%%
Regulation of embryonic stem cell self-renewal and pluripotency by leukaemia inhibitory factor
Regulation of embryonic stem cell self-renewal and pluripotency by leukaemia inhibitory factor. Hiroyuki Hirai, et al. Biochem J. ;438(1):11-23. PMC3418323, F2

. LIF/JAK/STAT3 signalling pathway.

Candidate Homo sapiens genes, from OCR of the figure and alias matching: LIF, JAK1, STAT3
Pathway figure: Biochemical pathways involved in the synthesis of COR and coronafacoyl compounds in P
Paper: Pseudomonas syringae Phytotoxins: Mode of Action,  Regulation, and Biosynthesis by Peptide and Polyketide Synthetases. Carol L. Bender, et al. Microbiol Mol Biol Rev. 1999 Jun;63(2):266-292. PMC98966, FIG. 5

Caption: Biochemical pathways involved in the synthesis of COR and coronafacoyl compounds in P. syringae pv. glycinea PG4180. COR consists of a polyketide component, CFA, coupled (CPL) via amide-bond formation to an amino acid component, CMA. CFA is synthesized as a branched polyketide from three acetate units, one pyruvate unit, and one butyrate unit via an unknown sequence of events (). CMA is derived from isoleucine via alloisoleucine and cyclized by an unknown mechanism (, ). CMA functions as an intermediate in the COR biosynthetic pathway, which indicates that cyclization of l-alloisoleucine to form CMA occurs before CFA and CMA are coupled (). The coronafacoyl analogues, CFA-Ile and CFA-aIle result from amide bond formation between CFA and isoleucine and alloisoleucine, respectively, and are not utilized further in the synthesis of COR.
Kinetic measurements of one enzymatic reaction
Caenorhabditis elegans: carbonyl reductase (NADPH) (EC 1.1.1.184), dhrs-4 (G5EGA6). Source: Bioinformatic and biochemical characterization of DCXR and DHRS2/4 from Caenorhabditis elegans (PMID 21300042).
  forward direction
Cavia porcellus: L-xylulose reductase (EC 1.1.1.10), DCXR (Q920N9). Source: Molecular characterization of mammalian dicarbonyl/L-xylulose reductase and its localization in kidney (PMID 11882650).
  forward direction; tissue liver; recombinant; pH 7, 25 °C; kcat/Km(2,3-Hexanedione) 8.3e+04 M^-1 s^-1, Km(2,3-Hexanedione) 0.00011 M, kcat 9.1 s^-1
  forward direction; tissue liver; recombinant; pH 7, 25 °C; Km(2,3-Hexanedione) 0.00018 M
Homo sapiens: L-xylulose reductase (EC 1.1.1.10), DCXR (Q7Z4W1). Source: Molecular characterization of mammalian dicarbonyl/L-xylulose reductase and its localization in kidney (PMID 11882650).
  forward direction; tissue kidney; recombinant; pH 7, 25 °C; kcat 1.7 s^-1, Km(2,3-Hexanedione) 2.6e-05 M, kcat/Km(2,3-Hexanedione) 6.5e+04 M^-1 s^-1
Mesocricetus auratus: L-xylulose reductase (EC 1.1.1.10), DCXR (Q91XV4). Source: Molecular characterization of mammalian dicarbonyl/L-xylulose reductase and its localization in kidney (PMID 11882650).
  forward direction; tissue liver; recombinant; pH 7, 25 °C; Km(2,3-Hexanedione) 8.2e-05 M, kcat 22 s^-1, kcat/Km(2,3-Hexanedione) 2.68e+05 M^-1 s^-1
  forward direction; tissue liver; recombinant; pH 7, 25 °C; Km(2,3-Hexanedione) 9.1e-05 M
Mus musculus: L-xylulose reductase (EC 1.1.1.10), Dcxr (Q91X52). Source: Molecular characterization of mammalian dicarbonyl/L-xylulose reductase and its localization in kidney (PMID 11882650).
  forward direction; tissue kidney; recombinant; pH 7, 25 °C; kcat/Km(2,3-Hexanedione) 8e+04 M^-1 s^-1, Km(2,3-Hexanedione) 0.00025 M, kcat 20 s^-1
Mus musculus: 3alpha-hydroxysteroid dehydrogenase (B-specific) (EC 1.1.1.50). Source: Purification and characterization of NADP+-dependent 3 alpha-hydroxysteroid dehydrogenase from mouse liver cytosol (PMID 3170514).
  forward direction; tissue liver; rate law Michaelis-Menten; pH 7, 25 °C; Vmax 1.817e-05 mol s^-1 g^-1, concentration(NADPH) 7.5e-05 M, Vmax/Km(2,3-Hexanedione) 0.0865 katal M^-1 g^-1, Km(2,3-Hexanedione) 0.00021 M
Rattus norvegicus: L-xylulose reductase (EC 1.1.1.10), Dcxr (Q920P0). Source: Molecular characterization of mammalian dicarbonyl/L-xylulose reductase and its localization in kidney (PMID 11882650).
  forward direction; tissue kidney; recombinant; pH 7, 25 °C; kcat/Km(2,3-Hexanedione) 7.7e+04 M^-1 s^-1, Km(2,3-Hexanedione) 0.00013 M, kcat 10 s^-1

Reaction: H+ + NADPH + 2,3-Hexanedione <-> NADP+ + 3-Hydroxyhexan-2-one (SABIO-RK)
GAG subversion
Glycosaminoglycans and infection. Rafael S. Aquino, et al. Front Biosci (Landmark Ed). ;21:1260-1277. PMC4975577, F2

Mechanisms of GAG subversion. Select examples of several major mechanisms of GAG subversion are shown. A) Direct receptor: N. gonorrhoeae binds to the HS moiety of HSPGs (syndecan-1 and -4) and activates an intracellular signaling pathway via the cytoplasmic domain of the core protein that leads to gonococcal internalization. B) Co-receptor: binding of coronavirus to cell surface HS increases the local virus density, enabling coronavirus to interact with its entry receptor ACE2. Without HS, coronavirus does not interact efficiently with ACE2. C) Complex formation: cell surface HS forms a multimeric complex with C. trachomatis and growth factors (GFs), and the complex gets shed by MMPs and signals via GF receptors (GFR), leading to bacterial internalization and GF overexpression. D) Shedding: S. aureus α-toxin induces HSPG (syndecan-1) shedding and HS chains of HSPG ectodomains bind to and inhibit cationic antimicrobial peptides secreted by neutrophils, promoting S. aureus survival.

Text mining of the figure suggests these Homo sapiens genes: MMP2, PTK2B, PRKCZ, MMP1, MMP3, MMP16, MMP24, MMP21, MMP15, MMP27, MMP25, MMP7, MMP19, PRKCG, PRKCH, PRKCI, PRKCQ, MMP8, MFAP1, RAPGEF5, MMP28, MMP14, MMP23B, MMP9, SDC2, MMP17, ACE2, PRKCE, MMP10, MMP20, MMP13, MMP12, PRKCD, PRKCA, MMP11, PRKCB, PRKD3
Organism: Homo sapiens

Regulation collected from pathway and interaction resources:
1. PRKCA (Protein kinase C alpha type) inhibits [this gene product] [HPRD, NetworKIN, PhosphoNetworks, PhosphoPoint, PhosphoSite, SIGNOR, Sparser, iPTMnet, phosphoELM; PMID 9694886, 12356761, 12409307, 17570479, 17376781, 20233724, 21135065, 24336654, 31189667, 15212956]
2. FLNA (Filamin-A) acts on [this gene product] [Cellinker, DIP, HINT, HPRD, Lit-BM-17; PMID 17215244, 11390379, 11390380]
3. PRKCB (Protein kinase C beta type) inhibits [this gene product] [HPRD, HPRD-phos, PhosphoPoint, PhosphoSite, SIGNOR, iPTMnet, phosphoELM; PMID 12356761, 9694886, 12409307]
4. PRKCG (Protein kinase C gamma type) acts on [this gene product] [HPRD, PhosphoPoint, PhosphoSite, iPTMnet, phosphoELM; PMID 9694886, 12356761, 12409307]
5. LNX1 (E3 ubiquitin-protein ligase LNX) acts on [this gene product] [Cellinker; PMID 12468544]
6. RNF19A (E3 ubiquitin-protein ligase RNF19A) inhibits [this gene product] [HPRD, SIGNOR; PMID 16513638]
7. Signalling regulators without a cited paper, each acts on [this gene product]: PRKCD, PRKCE [HPRD, PhosphoSite, phosphoELM]
8. BRCA1 (Breast cancer type 1 susceptibility protein) induces transcription of [this gene product] [TRRUST; PMID 21296416]
9. GCM2 (Chorion-specific transcription factor GCMb) induces transcription of [this gene product] [SIGNOR, TRRUST, DoRothEA confidence D; PMID 18712808]
10. Transcription factors without a cited paper, each regulates transcription of [this gene product]: E2F1 [PAZAR, RegNetwork, TRED, DoRothEA confidence A]
11. hsa-miR-135b-5p targets the mRNA of [this gene product] [miRTarBase; PMID 23340180, 25320245]
12. 6305 acts on [this gene product] [Guide2Pharma; PMID 10781086, 15234970]
13. 1103 acts on [this gene product] [Guide2Pharma; PMID 9357776]
14. Phosphorylation at Ser875 by PRKCA [PhosphoSite]
15. Phosphorylation at Thr888 by PRKCA [HPRD, KEA, PhosphoNetworks, PhosphoSite, SIGNOR, Sparser, phosphoELM; PMID 12356761, 12409307, 17570479, 9694886, 15212956, 21135065]; PRKCB [HPRD, KEA, SIGNOR; PMID 12356761, 9694886, 12409307]; PRKCG [HPRD, KEA; PMID 12356761, 12409307, 9694886]
16. Phosphorylation at Thr898 by PRKCA [HPRD, PhosphoSite, phosphoELM]; PRKCB [HPRD, PhosphoSite, phosphoELM]; PRKCG [HPRD, PhosphoSite, phosphoELM]; PRKCD [HPRD, PhosphoSite, phosphoELM]; PRKCE [HPRD, PhosphoSite, phosphoELM]
17. Binding partners, no direction known: [this gene product] [BioGRID, HINT, HPRD; PMID 12383267, 9722601, 15239670, 27386547, 27434672, 33603117, 34194040, 34467854, 34916296, 37919470, 38326620, 38632411]

Intercellular roles and location: adhesion, cell adhesion, cell surface, extracellular, intracellular, plasma membrane, plasma membrane transmembrane, receptor, transmembrane

Target: CASR
Identifier: P41180
Protein name: Extracellular calcium-sensing receptor
GCSAML-AS1 (Homo sapiens): relations recorded in Comparative Toxicogenomics Database

GCSAML-AS1 is affected by aflatoxin B1 [PMID 27153756].
cis-3-(3-carboxyethyl)-3,5-cyclohexadiene-1,2-diol (cpd08405) in ModelSEED biochemistry

formula C9H11O4, charge -1, mass 183.0; SMILES O=C([O-])CCC1=CC=C[C@@H](O)[C@H]1O; InChIKey RKDFGWAXBBGKMR-APPZFPTMSA-M

Synonyms: 3-(5,6-dihydroxycyclohexa-1,3-dien-1-yl)propanoate; 3-(cis-5,6-dihydroxycyclohexa-1,3-dien-1-yl)propanoate; 3-(cis-5,6-Dihydroxycyclohexa-1,3-dien-1-yl)propanoate; 3-(cis-5,6-dihydroxycyclohexa-1,3-dienyl)propanoate; 3-(cis-5,6-dihydroxycyclohexa-1,3-dienyl)propionate; 3-[rel-(5R,6S)-5,6-dihydroxycyclohexa-1,3-dien-1-yl]propanoate; cis-3-(carboxyethyl)-3,5-cyclohexadiene-1,2-diol; cis-3-(2-Carboxy-ethyl)-3,5-cyclo-hexadiene-1,2-diol

KEGG C11588; MetaCyc CARBOXYETHYL-3-5-CYCLOHEXADIENE-1-2-DIOL; ChEBI 60087; BiGG cechddd

Formed in:
- NADH + O2 + H+ + Phenylpropanoate => NAD + cis-3-(3-carboxyethyl)-3,5-cyclohexadiene-1,2-diol (rxn04597, EC 1.14.12.19)
Consumed in:
- NAD + cis-3-(3-carboxyethyl)-3,5-cyclohexadiene-1,2-diol => NADH + H+ + 2,3-Dihydroxyphenylpropanoate (rxn04599, EC 1.3.1.87)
%%
What the exercise asks =>
All lines above containing the string "GCSAML": copy each one.

Answer to the exercise =>
GCSAML-AS1 (Homo sapiens): relations recorded in Comparative Toxicogenomics Database
GCSAML-AS1 is affected by aflatoxin B1 [PMID 27153756].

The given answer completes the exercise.